▶ _WORK INSTRUCTION_
Copy out, precisely as given, the lines from the line with "2 5 Diamino 6 hydroxy 4 5 phosphoribosylamino pyrimidine + H2O" to the end of the entries that follow.

Items from a dataset
──────

15146. r_KLMA_30430_peptide_translation
   681 ATP + 1362 H2O + 681 GTP + 26 Val-tRNA(Val) + 16 Ile-tRNA(Ile) + 36 Leu-tRNA(Leu) + 8 Trp-tRNA(Trp) + 8 Met-tRNA(Met) + 5 Cys-tRNA(Cys) + 15 His-tRNA(His) + 17 Tyr-tRNA(Tyr) + 15 Ala-tRNA(Ala) + 9 Asn-tRNA(Asn) + 14 Gln-tRNA(Gln) + 13 Gly-tRNA(Gly) + 25 Lys-tRNA(Lys) + 26 Phe-tRNA(Phe) + 13 Pro-tRNA(Pro) + 19 Ser-tRNA(Ser) + 22 Thr-tRNA(Thr) + 17 Asp-tRNA(Asp) + 16 s_0428 + 20 s_0748 → 1362 H+ + 681 ADP + 1362 phosphate + 681 GDP + 26 tRNA(Val), cytoplasmic + 16 tRNA(Ile), cytoplasmic + 36 tRNA(Leu), cytoplasmic + 8 tRNA(Trp), cytoplasmic + 8 tRNA(Met), cytoplasmic + 5 tRNA(Cys), cytoplasmic + 15 tRNA(His), cytoplasmic + 17 tRNA(Tyr), cytoplasmic + 15 tRNA(Ala), cytoplasmic + 9 tRNA(Asn), cytoplasmic + 14 tRNA(Gln), cytoplasmic + 13 tRNA(Gly), cytoplasmic + 25 tRNA(Lys), cytoplasmic + 26 tRNA(Phe), cytoplasmic + 13 tRNA(Pro), cytoplasmic + 19 tRNA(Ser), cytoplasmic + 22 tRNA(Thr), cytoplasmic + 17 tRNA(Asp), cytoplasmic + KLMA 30430 peptide + 16 s_1583 + 20 s_1591  (cytoplasm)
One subsystem of SRR9220169.asm1 (Gibbons-Lab/2021_microbiome_course_data), a genome-scale metabolic model of an organism or community that the file does not name: 3 reactions and 5 genes.
The model file names no subsystems; reactions are grouped by the subsystem or pathway that their identifiers have in BiGG, VMH, KEGG or MetaCyc.

1. Acid phosphatase (FMN), EC 3.1.3.102, 3.1.3.2
   FMN C17H19N4O9P + H2O => Phosphate + Riboflavin C17H20N4O6  (cytosol)
   Genes: k141_48_100 or k141_48_142 or k141_6_39

2. GTP cyclohydrolase II
   GTP + 3 H2O => 2 5 Diamino 6 hydroxy 4 5 phosphoribosylamino pyrimidine + Formate + 2 H+ + Diphosphate  (cytosol)
   Genes: k141_37_55

3. Diaminohydroxyphosphoribosylaminopyrimidine deaminase
   2 5 Diamino 6 hydroxy 4 5 phosphoribosylamino pyrimidine + H2O + H+ => 5-Amino-6-(5'-phosphoribosylamino)uracil + Ammonium  (cytosol)
   Genes: k141_37_57

Genes: k141_48_100, k141_48_142, k141_6_39, k141_37_57, k141_37_55

Subsystem: Riboflavin metabolism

──────

▶ _TASK OUTPUT_
   2 5 Diamino 6 hydroxy 4 5 phosphoribosylamino pyrimidine + H2O + H+ => 5-Amino-6-(5'-phosphoribosylamino)uracil + Ammonium  (cytosol)
   Genes: k141_37_57

Genes: k141_48_100, k141_48_142, k141_6_39, k141_37_57, k141_37_55

Subsystem: Riboflavin metabolism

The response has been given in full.